11. “Do not ask anything of your conscience; and if it speaks, do not listen to it; if it insists, stifle it, amuse yourself; if necessary, commit some good big sin, in order to drive it away. Conscience is the voice of Satan, and it is necessary always to do just the contrary of what Satan wishes.” (J. Dollinger, La Reforme et les resultants qu’elle a produits, trans. E. Perrot, Gauem, Paris, 1848-49), Vol III, p.248).

Yet, despite this, Luther nevertheless believed that sin and evil should be punished – and with capital punishment, too, in many cases.
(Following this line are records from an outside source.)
CD200 (Homo sapiens): relations recorded in curated interaction databases

CD200 interacts with CD200R1 (IntAct/BioGRID/HPRD) [PMID 10981966, 12960329, 21982860]; EMC7 (BioGRID) [PMID 33961781]; HCRTR2 (HPRD) [PMID 10981966]; HUS1 (IntAct/BioGRID) [PMID 21988832]; MAPT (IntAct) [PMID 35063084]; ORC4 (BioGRID) [PMID 33961781]; RAB35 (BioGRID) [PMID 33961781]; RPS6KA4 (BioGRID) [PMID 33961781].
DUSP4, FUBP1, KIAA1217, RTN2, GK2, MRPS25, ENGASE, PLK4, RIMS4, RNF157, ZBTB43, HCRTR1, PSMC4, UBE2E2, CCDC138, RNASEH2C, RPL6, KDM3B, NUP50, MARCHF5, SEPHS1, TEAD3, HIP1, TMBIM1, FBXO8,
CCP110, EEIG1, SAMD4A, LPCAT4, MID1IP1, PLEKHA7, SYCP2, PTGES2, CSAG1, ZNF891, P2RX1, MAFK, LMAN2L, GTF2IRD1, PTPN3, KIF5C, CADM4, SYNJ1, GRHL1, GATM, OAS3, WDR77, ZNF175, CXADR, HSD17B2,
ITPRID2, CHST3, SNPH, RCC2, WSB1, HS6ST1, FAAP20, RING1, MSTO1, IZUMO1, EBF3, SLC35B3, PKHD1L1, XKR4, ABCA5, LSM10, UBLCP1, LMNTD2, RDH14, TNIP2, DNAH7, ABCB6, HMGCLL1, CCDC184, NME7,
CCND2, NUS1, IDH3G, MBD6, CHCHD5, PGAM5, GNB1, YJU2, ZSWIM3, CALB2, SUMF2, RNF187, GAA, SDC4, ALDH4A1, PELP1, HPS3, DEXI, SWAP70, KCNMA1, CTCF, PNPO, RAB22A, H2AC25, DIPK1A,
ARF5, PDZD8, ZNF232, GPC4, DGCR2, TRAJ6, NIP7, TRA2B, AVL9, ZMPSTE24, ESF1, CYB561D2, ZNF470, EVI5L, MCEE, LAGE3, ANGEL2, NPHP4, B4GALNT4, SURF6, CFAP298-TCP10L, HASPIN, GRIK1, ADH5, SSBP2,
ANAPC5, CYP2R1, SUSD2, CENPO, SFN, MLEC, STPG4, ADRA2C, STUM, RWDD4, CHURC1-FNTB, MRPS18B, CNKSR1, CEP112, MED30, LUC7L2, SETD1B, WASF1, GFY, TECPR2, LURAP1, CEP120, PRICKLE4, FOXI3, MTF1,
CKS2, FLVCR1, FAM117A, RALGDS, LRPPRC, RNF41, APPBP2, STN1, OLFML2B, TLCD3A, HOMEZ, TFAP2C, TRMT11, ARL4D, TMEM126B, SURF4, DNAJB9, CRYBG1, C8orf58, MEX3A, GALNTL5, NFKBIL1, SNRPB, ASPNAT, NPR2,
PCCA, ZZEF1, ESPN, CARD9, ARL3, CYP24A1, KCNE5, USP28, SDC3, NDFIP2, MACC1, LCE3D, COX5A, CPNE2, TNFAIP2, ELP6, LRRFIP2, CDK18, NEK7, STARD4, RNF224, PAQR5, PRRC2C, PYCR3, CCDC87,
SOD1, KAT6A, OMP, FBXO43, UNC5A, PERCC1, MRPL18, MAP3K9, CRBN, HMCN2, LRP4, CCDC27, LRRN4, UFM1, IFNAR2, TRIM37, PWWP3A, NCK1, UBL5, MAN2B2, ZNF462, ADNP2, PPP1R12B, KRT7, TMEM106A,
SCN5A, MT1H, CORO2A, RPL36A, RPA1, MRM1, SV2C, SLC43A2, QDPR, DSN1, UXT, MST1, TBCE, RTEL1-TNFRSF6B, APRT, C18orf21, CHRD, GPKOW, PGBD2, SCYGR1, SPTLC1, RABIF, EOLA1, HSD11B2, ABCB10,
DENND5B, CC2D1A, ZFAND5, PBRM1, LPCAT2, TLR5, ARFIP1, SEL1L3, BMP2, GLUD1, MLNR, UBE2J2, KDM6A, VASP, DCTN6, PERM1, LIN7B, RET, TIPRL, EFCAB10, KMT2D, C8G, CFAP20, LONRF2, ARL5B,
CLTA, TMEM169, NKX1-2, MAP3K19, PSMC5, COQ7, STRADA, CLSPN, PSMD4, PEX39, NSMF, SMAD7, SMURF1, PARP2, IARS2, NAPG, YTHDC1, RSPH3, SLC6A9, PTCD3, ZNF224, AFP, CES4A, IMMT, THRAP3,
TMEM221, ASAP2, FIBP, TTC9C, ZC3H18, CLBA1, ZNF274, SH3BGR, JPT2, FAM78A, MTCL2, HSPA1L, LZIC, ST14, GADL1, DPM1, SOWAHA, RAB12, MYCBPAP, C12orf43, TYMP, ATG4B, DNAL1, HES7, SLC35D2,
ZNF276, FSIP2, SLC26A11, FCHO1, RHOB, SPG7, EYA2, LAMC2, WDR5, HSPA6, GPR39, B3GNT9, INTS9, GIGYF2, SPCS2, INTS10, FAM111B, GAREM1, HYKK, SNX33, ERLEC1, ZNF287, MRPL43, LHB, PAXX,
TTPA, DHPS, DNAAF2, SERTAD1, SF3B6, IRF2BP1, BDP1, BMP3, SENP3, RTCB, FKBP14, VWCE, APOLD1, LRGUK, SORBS1, NUDCD3, PSMB2, PCNX4, NPPC, ZNF414, CNOT6L, DNA2, WDR5B, CFAP206, ZYX,
CCDC92, SFXN4, CCDC38, NME1, DYNLT4, PFKFB3, MKNK2, NDUFA9, TMPPE, TMEM263, ZFP90, SLC25A42, ATG14, CALCR, ANP32B, BAHD1, NISCH, CCL15-CCL14, SPATA4, FAM156A, AXDND1, TLL1, RDH11, URGCP-MRPS24, TTC39A,
ZNF775, ZIC5, SMG1, CHP1, LAMB3, ZNF331, TMEM107, MAP1A, RPS9, PTRHD1, C21orf91, USP49, OTUD5, CWH43, RPS10, KLHL24, PI4K2B, MCFD2, UFD1, PTPN4, MLLT3, CATSPERG, SMARCD1, CT55, SPACA5,
MIGA1, ZFAND3, KCTD9, TWSG1, ZFP41, EIF2AK2, ZNF461, CDR2L, MCRIP1, SLBP, HUNK, NDE1, SETDB2, SIX3, TXLNA, KCNB2, ZDHHC16, CA11, CASP3, ARHGEF17, SPOCD1, PLCXD3, LYN, TRAPPC8, ZNF839,
ARHGAP10, MBTPS1, TSPYL2, RBFA, ZNF248, CPZ, YME1L1, ZNF787, NNAT, MORN1, PIGW, CDC7, ARFGEF1, RPL5, RNF212, MARCHF10, FBXL12, KAZALD1, TMED8, DUSP13B, ARAF, VAMP4, TRAM1, SLC13A5, IRS2,
PALS1, CKLF, PHACTR4, POU4F1, HS3ST3A1, BLVRB, GOLGA3, ADGRV1, SFPQ, BBX, MYSM1, ZNF860, SAMD13, CHCHD3, ANAPC4, BRD3OS, CARS1, COX7A2L, EFNA1, BBS9, SCUBE1, TMEM43, ZBTB1, PRSS8, TSPAN14,
SFT2D3, WDFY1, H2AZ2, BAZ1B, COQ8A, USP38, PBDC1, ZNF687, FAM131C, HACD2, RBM17, PRKCG, PSMC3IP, CH25H, WASHC5, SHOC1, SRSF10, MRPL27, USP51, RPS6KB2, JRKL, ARC, GRB2, BRD4, RNFT2,
CRIPT, TRABD2B, TEX38, GAS6, TSPAN4, IL15, CANX, CNBP, GFI1B, MOSPD3, CFDP1, ELAVL2, ORMDL1, RHOF, ALK, IKZF4, DIXDC1, BLTP3B, SIK3, ABCA3, MINPP1, CPAMD8, CHCHD6, OGFRL1, CDV3,
FAM229B, NBR1, ARL1, TEAD2, RAD23B, DZIP1, PHTF2, FRMD5, DAB1, TRPM4, MOCOS, STPG1, REEP2, DDX55, JARID2, ZNF587B, LTAP1, POP7, C15orf40, PER3, NAA11, KIAA0930, FBXL8, SMARCAD1, PLEKHA5,
NUTF2, RPP30, CD109, SQSTM1, NMU, KIF1C, ZNF408, ARFRP1, AP1S3, ZNF585B, CLK3, CHAF1B, ASB1, DNAJC2, TMSB15B, WT1, RPGR, UBE2H, TMED1, FHOD3, USP39, PWWP2B, ZNF138, CCDC22, ZNF879,
DCP2, WNT9A, TTL, INF2, SHTN1, TRPV3, CDK1, KCTD21, VTI1A, M6PR, NPR1, C1orf210, FGF19, PLXNB1, ARAP1, RPS21, AGO4, EIF4A3, CLCN2, LRRC8B, ESYT1, NOL10, FBF1, SMAD6, ANKRD52,
YDJC, PSMD8, PRPF19, SH3RF1, KCNB1, RPL23, IGLV1-51, DERL1, ABHD17B, ZNF75D, YWHAE, EMP3, HS6ST3, EZH2, PREX2, EPOR, NSMAF, TP53I11, BSPRY, CRIM1, ANO6, CREG1, ZDHHC13, CYC1, ABCB8,
HAPLN3, EMC9, CAMKMT, PAAT, GBX1, HSPA13, PPRC1, ADAM10, ZCCHC10, GPR153, ZFP62, TFB2M, ZNF101, PANK3, AK7, CREB3L4, CCDC93, SIVA1, OLA1, ZNF768, GDPD5, ACTR3B, GPR158, BRSK2, OSTC,
PRELID3A, THBS4, PROSER3, PTPN21, BBS10, TRAPPC4, GGH, WDR73, PEX11B, NSMCE2, PTK7, SKIL, KBTBD7, POLR3C, NUDT11, RILPL1, SETD5, MICU1, ZNF526, BMPR1B, ZNF319, TRIM16L, SLC12A4, HPS1, TAS2R1,
TROAP, COMTD1, REEP4, CLIC4, PIKFYVE, EVPLL, PLBD2, COX6B1, SLITRK6, FABP5, MIXL1, RNF214, EIF5, FBXW11, POC1A, FKBPL, BOLA3, CYP26B1, ZNF280A, ZNF670, TBCEL, RFNG, CTC1, SEMA7A, BUD31,
CBLN3, AQP5, AIRIM, GOLGA7B, AK3, TLL2, CAMSAP3, GLIPR2, TMTC2, ERCC1, ST20, VDAC3, RAC2, UBR1, TCFL5, BTBD7, OAZ2, RAB3GAP1, ATF1, RAPGEF5, SERINC4, NEDD1, CHTOP, TCEANC2, ENTREP3,
SUCLG1, SFXN2, SUGP2, STAG3, CPNE3, ACAP3, OPN4, TSPAN12, ZBTB5, DCAF11, CENPV, OGFR, IL17RC, ROMO1, COX20, PHB2, SLC10A2, NCAPD2, TUBGCP6, ABHD4, RUBCN, SLC71A1, CEP131, ZC3H12A, DEDD,
GATD1, ANKRD42, COA3, BAG1, RRP1, DCTN2, PRMT7, TNNI3, VCPIP1, KLF10, FOXQ1, ZMYND19, PHF6, SDHD, PEX12, TMIE, CNBD2, ZNF567, NPAS3, USP33, SLC44A3, OAF, RFXAP, LAMP2, ATP13A2,
PMF1, LUZP1, IFRD1, SSBP4, RFC2, ADAM23, WWC2, HDAC3, FBH1, SORT1, UPF2, EGLN2, MRPL50, FBXL16, EPB41L4A, MSL1, SLITRK5, THEM6, TBC1D23, ZFAND2A, PEBP4, BTBD8, CFAP91, AKAP7, TTC21A,
HMG20B, WNK3, ACADM, TBC1D9, MEGF8, IRX2, TRIP10, ADAM15, PTP4A2, SUMO1, TP73, VPS37D, WDR43, PHF3, HAX1, ASNSD1, PNO1, RBM28, DDX11, CD74, NANOS1, CEP295, H1-3, RPL38, RAB9A,
COXFA4L2, BRI3, WDR44, ZNF835, CHD6, MEX3B, EEF2K, GEM, PRR12, RGCC, KCTD15, IQCC, TLDC2, PSTPIP2, ZNF784, PRSS22, USP3, LYPD3, TPGS2, U2AF1L4, LRFN4, SEMA6C, CDC42BPG, RPL26, SERPINE1,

Martin Luther on Capital Punishment and Charity

12. “If some were to teach doctrines contradicting an article of faith clearly grounded in Scripture and believed throughout the world by all Christendom, such as the articles we teach children in the Creed — for example, if anyone were to teach that Christ is not God, but a mere man and like other prophets, as the Turks and the Anabaptists hold — such teachers should not be tolerated, but punished as blasphemers . . . By this procedure no one is compelled to believe, for he can still believe what he will; but he is forbidden to teach and to blaspheme.” (Luther, Werke, Vol. 13, 61-62).

13. “That seditious articles of doctrine should be punished by the sword needed no further proof. For the rest, the Anabaptists hold tenets relating to infant baptism, original sin, and inspiration, which have no connection with the Word of God, and are indeed opposed to it . . . Secular authorities are also bound to restrain and punish avowedly false doctrine . . . For think what disaster would ensue if children were not baptized? . . . Besides this the Anabaptists separate themselves from the churches . . . and they set up a ministry and congregation of their own, which is also contrary to the command of God. From all this it becomes clear that the secular authorities are bound . . . to inflict corporal punishment on the offenders . . . Also when it is a case of only upholding some spiritual tenet, such as infant baptism, original sin, and unnecessary separation, then . . . we conclude that . . . the stubborn sectaries must be put to death.” (Luther, pamphlet of 1536, in Johannes Janssen, History of the German People From the Close of the Middle Ages, trans A M Christie, Herder, St Louis, 1910, Vol. X, .222-223)

Martin Luther on Social Justice

14. “Peasants are no better than straw. They will not hear the word and they are without sense; therefore they must be compelled to hear the crack of the whip and the whiz of bullets and it is only what they deserve.” (Erlangen, Vol 24, p. 294).
15. “To kill a peasant is not murder; it is helping to extinguish the conflagration. Let there be no half measures! Crush them! Cut their throats! Transfix them. Leave no stone unturned! To kill a peasant is to destroy a mad dog!” – “If they say that I am very hard and merciless, mercy be damned. Let whoever can stab, strangle, and kill them like mad dogs.” (Luther, Werke, Erlangen edition, Vol 24, p. 294).

16. “Like the drivers of donkeys, who have to belabour the donkeys incessantly with rods and whips, or they will not obey, so must the ruler do with the people; they must drive, beat throttle, hang, burn, behead and torture, so as to make themselves feared and to keep the people in check.” (Luther, Werke, Erlangen edition, Vol 15, p.276).

Tribunus said...

Martin Luther, the so-called Reformer, was clearly inspired far more by Satan than by God or Jesus Christ.